### WHAT NEEDS TO BE DONE
What is wanted is an exact copy of the lines from the top of the listing through the line containing "- Fxr1 (FMR1".

### LISTED ENTRIES
# negative regulation of long-term synaptic potentiation

Organism: Rattus norvegicus
Source: Gene Ontology annotations
Aspect: biological process
Evidence codes: IBA biological aspect of ancestor; IDA direct assay; IEA electronic annotation; IMP mutant phenotype; ISO sequence orthology; ISS sequence or structural similarity; NAS non-traceable author statement

Any process that stops, prevents or reduces the frequency, rate or extent of long-term synaptic potentiation.

Genes annotated directly (14):
- Abl1 (ABL proto-oncogene 1, non-receptor tyrosine kinase): involved in, IEA; ISO
- Adora1 (adenosine A1 receptor): involved in, IMP PMID:14596853
- Ager (advanced glycosylation end product-specific receptor): involved in, IBA; ISO
- Apoe (apolipoprotein E): involved in, ISO
- App (amyloid beta precursor protein): involved in, IEA; ISO
- C11h22orf39 (similar to human chromosome 22 open reading frame 39): involved in, ISO
- Cx3cr1 (C-X3-C motif chemokine receptor 1): involved in, IMP PMID:23855980
- Epha4 (Eph receptor A4): involved in, IEA; ISO
- Fam107a (family with sequence similarity 107, member A): involved in, ISS; ISO
- Fxr1 (FMR1 autosomal homolog 1): involved in, ISS; ISO
- Ppp1r9a (protein phosphatase 1, regulatory subunit 9A): involved in, IMP PMID:16899074
- Prnp (prion protein): involved in, IDA (occurs in hippocampal formation) PMID:21593310
- Ptn (pleiotrophin): involved in, ISS; ISO
- Tyrobp (transmembrane immune signaling adaptor Tyrobp): involved in, ISO

Complexes and other annotated entities (4):
- Amyloid-beta protein 40 oligomeric complex: involved in, NAS PMID:19242475
- Amyloid-beta protein 40/42 complex: involved in, NAS PMID:18568035
- Amyloid-beta protein 40/42 oligomeric complex: involved in, NAS PMID:19242475
- Amyloid-beta protein 42 oligomeric complex: involved in, NAS PMID:19242475

Identifier: GO:1900272
Synonyms: down regulation of long-term synaptic potentiation; down-regulation of long-term synaptic potentiation; downregulation of long-term synaptic potentiation
Parent terms: is a negative regulation of biological process; is a regulation of long-term synaptic potentiation
Regulates: negatively regulates long-term synaptic potentiation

### REPLY
# negative regulation of long-term synaptic potentiation

Organism: Rattus norvegicus
Source: Gene Ontology annotations
Aspect: biological process
Evidence codes: IBA biological aspect of ancestor; IDA direct assay; IEA electronic annotation; IMP mutant phenotype; ISO sequence orthology; ISS sequence or structural similarity; NAS non-traceable author statement

Any process that stops, prevents or reduces the frequency, rate or extent of long-term synaptic potentiation.

Genes annotated directly (14):
- Abl1 (ABL proto-oncogene 1, non-receptor tyrosine kinase): involved in, IEA; ISO
- Adora1 (adenosine A1 receptor): involved in, IMP PMID:14596853
- Ager (advanced glycosylation end product-specific receptor): involved in, IBA; ISO
- Apoe (apolipoprotein E): involved in, ISO
- App (amyloid beta precursor protein): involved in, IEA; ISO
- C11h22orf39 (similar to human chromosome 22 open reading frame 39): involved in, ISO
- Cx3cr1 (C-X3-C motif chemokine receptor 1): involved in, IMP PMID:23855980
- Epha4 (Eph receptor A4): involved in, IEA; ISO
- Fam107a (family with sequence similarity 107, member A): involved in, ISS; ISO
- Fxr1 (FMR1 autosomal homolog 1): involved in, ISS; ISO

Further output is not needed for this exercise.